Arginine and proline metabolism in an organism or community that the file does not name
Subsystem of rm_E_siliculosus (natJimenez/eukaryo_methods), a genome-scale metabolic model of an organism or community that the file does not name. It holds 19 reactions and 20 genes.
The model file names no subsystems; reactions are grouped by the subsystem or pathway that their identifiers have in BiGG, VMH, KEGG or MetaCyc.

reaction | equation | compartment | EC | gene rule | PMID
MNXR95945: arginase | L-arginine + H2O <-> L-ornithine + urea | system | 3.5.3.1 | CBJ27497.1 | -
MNXR102220: ornithine aminotransferase;ornithine delta-transaminase;ornithine delta-aminotransferase;ornithine-delta-aminotransferase | 2-oxoglutarate + L-ornithine <-> L-glutamate + L-glutamate-5-semialdehyde | system | 2.6.1.13 | CBN75232.1 | -
MNXR100277: glutamate 5-kinase;gamma-glutamyl kinase | ATP + L-glutamate -> ADP + gamma-L-glutamyl 5-phosphate | system | 2.7.2.11 | CBJ33872.1 | -
MNXR99896: glutamate-5-semialdehyde dehydrogenase;gamma-glutamyl phosphate reductase | gamma-L-glutamyl 5-phosphate + NADPH + H+ -> L-glutamate-5-semialdehyde + NADP+ + phosphate | system | 1.2.1.41 | CBJ33872.1 | -
MNXR95388: acetylornithine aminotransferase;N-acetylornithine aminotransferase;acetylornithine transaminase | 2-oxoglutarate + N-acetyl-L-ornithine <-> N-acetyl-L-glutamate 5-semialdehyde + L-glutamate | system | 2.6.1.11 | CBJ27237.1 | -
MNXR190531: acetylglutamate synthase;N-acetylglutamate synthase;L-glutamate N-acetyltransferase | acetyl-CoA + L-glutamate <-> N-acetyl-L-glutamate + coenzyme A + H+ | system | 2.3.1.1 | CBJ29066.1 or CBJ33413.1 | -
MNXR95256: acetylglutamate kinase | N-acetyl-L-glutamate + ATP <-> ADP + N-acetylglutamyl-phosphate | system | 2.7.2.8 | CBN74274.1 | -
MNXR102221: ornithine acetyltransferase;acetylornithine acetyltransferase | L-glutamate + N-acetyl-L-ornithine -> N-acetyl-L-glutamate + L-ornithine | system | 2.3.1.35 | CBJ33413.1 | -
MNXR102209: ornithine decarboxylase | L-ornithine + H+ -> CO2 + putrescine | system | 4.1.1.17 | CBJ26895.1 | -
MNXR102137: ornithine carbamoyltransferase;L-ornithine carbamoyltransferase;ornithine carbamoyltransferase, catabolic | carbamoyl phosphate + L-ornithine <-> L-citrulline + H+ + phosphate | system | 2.1.3.3 | CBN76155.1 | -
MNXR104477: succinylornithine transaminase | 2-oxoglutarate + N2-succinyl-L-ornithine <-> N2-succinyl-L-glutamate 5-semialdehyde + L-glutamate | system | 2.6.1.81 | CBJ27237.1 | -
MNXR96757: creatine kinase | ATP + creatine <-> ADP + Nomega-phosphocreatine + H+ | system | 2.7.3.2 | CBN74482.1 or CBN77192.1 | -
MNXR95529: agmatine deaminase;agmatine iminohydrolase;agmatine deiminase | agmatine + H2O -> ammonium + N-carbamoylputrescine | system | 3.5.3.12 | CBJ27089.1 | -
MNXR96800: N-carbamoylputrescine amidohydrolase;N-carbamolyputrescine amidohydrolase | N-carbamoylputrescine + 2 H+ + H2O -> ammonium + CO2 + putrescine | system | 3.5.1.53 | CBN74568.1 | -
MNXR95191: 4-aminobutyraldehyde dehydrogenase;gamma-aminobutyraldehyde dehydrogenase;4-trimethylaminobutyraldehyde dehydrogenase | 4-aminobutanal + NAD+ + H2O -> 4-aminobutanoate + NADH + 2 H+ | system | 1.2.1.19 | CBJ33263.1 or CBN79171.1 | -
MNXR95554: agmatinase | agmatine + H2O -> putrescine + urea | system | 3.5.3.11 | CBJ32649.1 | -
MNXR100467: guanidinobutyrase;guanidinobutyrate amidinohydrolase | 4-guanidinobutanoate + H2O -> 4-aminobutanoate + urea | system | 3.5.3.7 | CBJ48602.1 | -
MNXR116172: pyrroline-5-carboxylate reductase;PCA reductase | (S)-1-pyrroline-5-carboxylate + NADH-P-OR-NOP + 2 H+ -> NAD-P-OR-NOP + L-proline | system | 1.5.1.2 | CBJ27579.1 or CBJ32047.1 | -
MNXR119011: proline dehydrogenase | ETR-Quinones + L-proline -> ETR-Quinols + (S)-1-pyrroline-5-carboxylate + H+ | system | 1.5.5.2 | CBJ31621.1 | -

Genes: CBJ27497.1, CBN74482.1, CBN77192.1, CBJ33872.1, CBN75232.1, CBJ27579.1, CBJ32047.1, CBJ27237.1, CBJ26895.1, CBJ27089.1, CBJ29066.1, CBJ33413.1, CBJ31621.1, CBJ33263.1, CBN79171.1, CBN76155.1, CBJ32649.1, CBN74274.1, CBN74568.1, CBJ48602.1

■ Action item ■
Output the lines above exactly, but only those between the line holding "MNXR102221: ornithine acetyltransferase;acetylornithine" and the line holding "MNXR100467: guanidinobutyrase;guanidinobutyrate amidinohydrolase", inclusive.

■ Solved exercise ■
MNXR102221: ornithine acetyltransferase;acetylornithine acetyltransferase | L-glutamate + N-acetyl-L-ornithine -> N-acetyl-L-glutamate + L-ornithine | system | 2.3.1.35 | CBJ33413.1 | -
MNXR102209: ornithine decarboxylase | L-ornithine + H+ -> CO2 + putrescine | system | 4.1.1.17 | CBJ26895.1 | -
MNXR102137: ornithine carbamoyltransferase;L-ornithine carbamoyltransferase;ornithine carbamoyltransferase, catabolic | carbamoyl phosphate + L-ornithine <-> L-citrulline + H+ + phosphate | system | 2.1.3.3 | CBN76155.1 | -
MNXR104477: succinylornithine transaminase | 2-oxoglutarate + N2-succinyl-L-ornithine <-> N2-succinyl-L-glutamate 5-semialdehyde + L-glutamate | system | 2.6.1.81 | CBJ27237.1 | -
MNXR96757: creatine kinase | ATP + creatine <-> ADP + Nomega-phosphocreatine + H+ | system | 2.7.3.2 | CBN74482.1 or CBN77192.1 | -
MNXR95529: agmatine deaminase;agmatine iminohydrolase;agmatine deiminase | agmatine + H2O -> ammonium + N-carbamoylputrescine | system | 3.5.3.12 | CBJ27089.1 | -
MNXR96800: N-carbamoylputrescine amidohydrolase;N-carbamolyputrescine amidohydrolase | N-carbamoylputrescine + 2 H+ + H2O -> ammonium + CO2 + putrescine | system | 3.5.1.53 | CBN74568.1 | -
MNXR95191: 4-aminobutyraldehyde dehydrogenase;gamma-aminobutyraldehyde dehydrogenase;4-trimethylaminobutyraldehyde dehydrogenase | 4-aminobutanal + NAD+ + H2O -> 4-aminobutanoate + NADH + 2 H+ | system | 1.2.1.19 | CBJ33263.1 or CBN79171.1 | -
MNXR95554: agmatinase | agmatine + H2O -> putrescine + urea | system | 3.5.3.11 | CBJ32649.1 | -
MNXR100467: guanidinobutyrase;guanidinobutyrate amidinohydrolase | 4-guanidinobutanoate + H2O -> 4-aminobutanoate + urea | system | 3.5.3.7 | CBJ48602.1 | -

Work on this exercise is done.